» **Required action**: Each line from the one containing "- snrpa.S: marker" through the end of the data below is to be output verbatim, with no lines added or left out.

» **Input records**:
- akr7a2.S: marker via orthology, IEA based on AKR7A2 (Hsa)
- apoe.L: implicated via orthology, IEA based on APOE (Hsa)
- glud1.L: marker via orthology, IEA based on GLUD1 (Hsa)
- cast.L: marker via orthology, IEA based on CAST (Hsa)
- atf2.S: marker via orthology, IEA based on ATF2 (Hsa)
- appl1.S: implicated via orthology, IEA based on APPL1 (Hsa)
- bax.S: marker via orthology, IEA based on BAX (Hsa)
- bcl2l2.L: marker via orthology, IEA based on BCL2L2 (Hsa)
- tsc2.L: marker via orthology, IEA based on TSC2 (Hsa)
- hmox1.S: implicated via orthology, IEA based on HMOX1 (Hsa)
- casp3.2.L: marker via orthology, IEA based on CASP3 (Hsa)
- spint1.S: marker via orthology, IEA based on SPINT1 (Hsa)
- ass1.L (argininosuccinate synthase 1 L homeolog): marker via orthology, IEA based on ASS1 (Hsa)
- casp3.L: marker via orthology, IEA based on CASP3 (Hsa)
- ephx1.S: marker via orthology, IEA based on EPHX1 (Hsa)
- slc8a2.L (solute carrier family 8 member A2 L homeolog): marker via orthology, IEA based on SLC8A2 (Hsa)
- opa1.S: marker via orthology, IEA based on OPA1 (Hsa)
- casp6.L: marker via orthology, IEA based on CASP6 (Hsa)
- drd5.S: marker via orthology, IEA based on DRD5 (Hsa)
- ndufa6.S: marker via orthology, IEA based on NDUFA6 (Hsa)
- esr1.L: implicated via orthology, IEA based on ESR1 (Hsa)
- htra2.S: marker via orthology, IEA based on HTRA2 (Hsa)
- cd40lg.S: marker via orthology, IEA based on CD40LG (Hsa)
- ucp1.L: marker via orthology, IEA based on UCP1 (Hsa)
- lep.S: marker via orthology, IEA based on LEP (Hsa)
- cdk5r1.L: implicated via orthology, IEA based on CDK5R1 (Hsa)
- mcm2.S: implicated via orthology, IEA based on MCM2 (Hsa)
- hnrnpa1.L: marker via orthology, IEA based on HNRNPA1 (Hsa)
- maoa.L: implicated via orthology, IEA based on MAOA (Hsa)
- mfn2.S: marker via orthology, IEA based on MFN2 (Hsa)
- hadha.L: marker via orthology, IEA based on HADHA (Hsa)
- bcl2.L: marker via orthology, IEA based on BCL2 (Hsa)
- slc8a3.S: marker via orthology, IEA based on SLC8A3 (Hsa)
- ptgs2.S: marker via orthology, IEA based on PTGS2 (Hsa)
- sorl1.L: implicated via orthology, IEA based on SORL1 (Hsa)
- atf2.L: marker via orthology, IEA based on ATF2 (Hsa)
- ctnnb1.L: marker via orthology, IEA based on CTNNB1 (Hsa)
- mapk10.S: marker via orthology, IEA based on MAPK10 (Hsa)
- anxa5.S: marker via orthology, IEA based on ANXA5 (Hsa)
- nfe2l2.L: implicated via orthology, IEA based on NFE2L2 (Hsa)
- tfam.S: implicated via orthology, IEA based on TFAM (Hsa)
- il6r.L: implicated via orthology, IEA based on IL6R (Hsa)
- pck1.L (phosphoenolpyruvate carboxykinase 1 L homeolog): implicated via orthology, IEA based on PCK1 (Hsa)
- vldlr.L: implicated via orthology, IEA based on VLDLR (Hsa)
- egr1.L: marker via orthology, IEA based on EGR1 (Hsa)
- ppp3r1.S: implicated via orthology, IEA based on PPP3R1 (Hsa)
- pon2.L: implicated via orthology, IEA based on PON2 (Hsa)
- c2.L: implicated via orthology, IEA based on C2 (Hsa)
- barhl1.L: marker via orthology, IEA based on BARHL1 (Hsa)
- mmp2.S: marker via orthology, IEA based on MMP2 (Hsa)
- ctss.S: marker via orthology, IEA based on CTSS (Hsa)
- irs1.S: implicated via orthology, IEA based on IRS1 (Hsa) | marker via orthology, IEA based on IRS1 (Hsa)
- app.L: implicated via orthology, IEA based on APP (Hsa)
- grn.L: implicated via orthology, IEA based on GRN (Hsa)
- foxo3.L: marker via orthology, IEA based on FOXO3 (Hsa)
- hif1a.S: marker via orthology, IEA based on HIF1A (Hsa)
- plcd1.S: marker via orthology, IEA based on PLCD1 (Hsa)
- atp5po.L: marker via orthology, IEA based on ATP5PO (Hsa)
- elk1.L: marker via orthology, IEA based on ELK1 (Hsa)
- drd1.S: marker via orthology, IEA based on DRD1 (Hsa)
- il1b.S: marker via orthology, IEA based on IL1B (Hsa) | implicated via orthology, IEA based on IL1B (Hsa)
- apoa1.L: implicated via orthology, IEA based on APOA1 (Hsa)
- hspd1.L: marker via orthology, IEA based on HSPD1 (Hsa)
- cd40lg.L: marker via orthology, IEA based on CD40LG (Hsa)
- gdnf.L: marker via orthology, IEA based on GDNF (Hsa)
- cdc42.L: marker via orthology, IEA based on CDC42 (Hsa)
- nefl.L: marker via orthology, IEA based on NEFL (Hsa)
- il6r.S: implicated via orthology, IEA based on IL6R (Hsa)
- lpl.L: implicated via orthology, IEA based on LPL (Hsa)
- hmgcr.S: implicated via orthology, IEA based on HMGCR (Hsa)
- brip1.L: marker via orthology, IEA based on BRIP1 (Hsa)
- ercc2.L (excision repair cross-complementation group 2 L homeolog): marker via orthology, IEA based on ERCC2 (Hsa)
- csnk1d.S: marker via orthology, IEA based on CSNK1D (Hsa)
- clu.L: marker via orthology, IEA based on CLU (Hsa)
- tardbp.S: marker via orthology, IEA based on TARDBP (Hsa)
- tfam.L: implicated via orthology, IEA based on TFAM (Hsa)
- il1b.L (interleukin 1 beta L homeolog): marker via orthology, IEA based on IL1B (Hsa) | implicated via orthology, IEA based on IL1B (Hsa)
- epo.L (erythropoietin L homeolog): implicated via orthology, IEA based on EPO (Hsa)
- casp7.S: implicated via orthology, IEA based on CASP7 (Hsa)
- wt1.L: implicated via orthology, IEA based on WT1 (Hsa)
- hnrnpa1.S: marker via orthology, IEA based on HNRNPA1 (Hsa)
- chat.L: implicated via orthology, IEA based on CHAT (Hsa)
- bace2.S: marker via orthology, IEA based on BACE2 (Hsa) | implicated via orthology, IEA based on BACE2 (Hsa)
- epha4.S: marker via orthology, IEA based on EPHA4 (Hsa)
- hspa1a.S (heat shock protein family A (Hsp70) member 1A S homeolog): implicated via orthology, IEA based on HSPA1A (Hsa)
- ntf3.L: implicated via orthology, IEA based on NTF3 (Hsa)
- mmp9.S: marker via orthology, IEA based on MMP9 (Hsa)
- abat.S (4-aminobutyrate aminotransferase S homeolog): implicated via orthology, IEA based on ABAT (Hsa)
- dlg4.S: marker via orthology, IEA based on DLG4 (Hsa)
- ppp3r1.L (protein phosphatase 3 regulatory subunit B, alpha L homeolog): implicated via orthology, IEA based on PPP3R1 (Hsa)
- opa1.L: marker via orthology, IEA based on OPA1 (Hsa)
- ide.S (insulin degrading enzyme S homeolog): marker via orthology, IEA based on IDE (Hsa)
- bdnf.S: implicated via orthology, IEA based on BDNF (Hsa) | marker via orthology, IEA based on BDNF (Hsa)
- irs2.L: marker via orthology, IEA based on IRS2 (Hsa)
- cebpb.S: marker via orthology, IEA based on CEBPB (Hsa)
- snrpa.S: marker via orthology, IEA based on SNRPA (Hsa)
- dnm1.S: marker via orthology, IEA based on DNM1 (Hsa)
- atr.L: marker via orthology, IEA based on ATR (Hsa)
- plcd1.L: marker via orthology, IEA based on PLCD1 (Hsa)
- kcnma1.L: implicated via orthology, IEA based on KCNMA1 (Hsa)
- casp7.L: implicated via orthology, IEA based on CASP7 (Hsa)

» **Solved problem**:
- snrpa.S: marker via orthology, IEA based on SNRPA (Hsa)
- dnm1.S: marker via orthology, IEA based on DNM1 (Hsa)
- atr.L: marker via orthology, IEA based on ATR (Hsa)
- plcd1.L: marker via orthology, IEA based on PLCD1 (Hsa)
- kcnma1.L: implicated via orthology, IEA based on KCNMA1 (Hsa)
- casp7.L: implicated via orthology, IEA based on CASP7 (Hsa)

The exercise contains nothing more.